To mark Rare Disease Day, healthcare company Sanofi has collaborated with rare disease patients and charities to launch This is Rare, a campaign which puts the voices of the rare disease community centre stage in the call for greater recognition, awareness and advocacy for the rare disease community.
Taking inspiration from the empowerment song 'This is Me', patients, charities and health professionals came together to record at Abbey Road Studios to share their experiences through song under the guidance of world-famous vocal coaches and presenters, Carrie and David Grant MBEs.
This is Rare puts the voices of the rare disease community centre stage in the call for greater recognition, awareness and advocacy for the 1 in 17 people affected by a rare disease in the UK.
Carrie and David Grant said: "We're thrilled to be part of this inspiring project which aims to unite the rare disease community through the power of music. Raising awareness for people living with a rare disease remains a very important task. We are delighted to be shining a spotlight on the experiences of those involved, who are standing up proudly and saying this is Rare, this is Me.”
1 in 17 people will be affected by a rare disease at some point in their lives. This amounts to 3.5 million people in the UK. This is Rare aims to raise awareness of the individuality of rare diseases but the collectively common impact. It seeks to highlight the need for greatest recognition, timely diagnosis and appropriate and equitable access to care. At present, people with a rare disease in the UK might see five different doctors and be misdiagnosed three times before they get the diagnosis they need.

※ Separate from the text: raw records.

Organism: Homo sapiens
Source: Probes & Drugs

Targets (35):
- KCNE1 (potassium voltage-gated channel subfamily E regulatory subunit 1): cellular pActivity 4.09
- MAOB (monoamine oxidase B): inhibitor; biochemical pActivity 7.31
- TP53 (tumor protein p53): biochemical pActivity 4.55
- KCNQ1 (potassium voltage-gated channel subfamily Q member 1): cellular pActivity 4.09
- TRPV3 (transient receptor potential cation channel subfamily V member 3): cellular pActivity 6.21
- CYP2C19 (cytochrome P450 family 2 subfamily C member 19): biochemical pActivity 6.0
- TDP1 (tyrosyl-DNA phosphodiesterase 1): biochemical pActivity 4.6
- CDK8 (cyclin dependent kinase 8): biochemical pActivity 6.2
- MAOA (monoamine oxidase A): inhibitor; biochemical pActivity 7.23
- IP6K2 (inositol hexakisphosphate kinase 2): biochemical pActivity 5.24
- CYP1A1 (cytochrome P450 family 1 subfamily A member 1): inhibitor; biochemical pActivity 7.35
- XDH (xanthine dehydrogenase): biochemical pActivity 4.85
- RORC (RAR related orphan receptor C): biochemical pActivity 4.55
- MAPK14 (mitogen-activated protein kinase 14): biochemical pActivity 4.3
- CYP2C9 (cytochrome P450 family 2 subfamily C member 9): biochemical pActivity 5.9
- KCNH2 (potassium voltage-gated channel subfamily H member 2): cellular pActivity 4.49
- KCND3 (potassium voltage-gated channel subfamily D member 3): cellular pActivity 5.03
- CDK9 (cyclin dependent kinase 9): biochemical pActivity 5.9
- CYP2D6 (cytochrome P450 family 2 subfamily D member 6 (gene/pseudogene)): biochemical pActivity 4.9
- RAB9A (RAB9A, member RAS oncogene family): biochemical pActivity 5.5
- MAPK10 (mitogen-activated protein kinase 10): biochemical pActivity 5.24
- ALDH1A1 (aldehyde dehydrogenase 1 family member A1): biochemical pActivity 5.62
- FLT3 (fms related receptor tyrosine kinase 3): biochemical pActivity 6.03; cellular pActivity 6.68
- CYP1A2 (cytochrome P450 family 1 subfamily A member 2): biochemical pActivity 7.1
- MAPT (microtubule associated protein tau): biochemical pActivity 4.6
- CYP3A4 (cytochrome P450 family 3 subfamily A member 4): biochemical pActivity 5.55
- LMNA (lamin A/C): biochemical pActivity 4.85
- CYP1B1 (cytochrome P450 family 1 subfamily B member 1): inhibitor; biochemical pActivity 8.15
- NPC1 (NPC intracellular cholesterol transporter 1): biochemical pActivity 5.25
- MEN1 (menin 1): biochemical pActivity 4.65
- KCNA5 (potassium voltage-gated channel subfamily A member 5): cellular pActivity 5.48
- MAPK1 (mitogen-activated protein kinase 1): biochemical pActivity 4.4
- HIF1A (hypoxia inducible factor 1 subunit alpha): biochemical pActivity 6.1
- SMN1 (survival of motor neuron 1, telomeric): biochemical pActivity 4.72
- KMT2A (lysine methyltransferase 2A): biochemical pActivity 4.65

Compound: ACACETIN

Patient organisations and communities provide invaluable support to those who use their services or participate in their networks. Through connecting with others also affected by a rare disease, feelings of isolation can be reduced, individuals can feel empowered, and families can feel better supported. This is Rare has brought members of the community together to provide a space where they can convey what rare disease means to them and elevate their voices through connection and the power of music.
Ben Whitehouse, Head of Rare Diseases, Sanofi UK and Ireland said: “At Sanofi, we're committed to creating fulfilling futures for extraordinary people. No matter how rare their condition. By focusing on these uncommon and underserved medical conditions, we want to empower the lives of patients with rare diseases by developing and introducing new treatments, as well as providing support that extends beyond our medicines, to deliver our vision for Better Care for Rare.”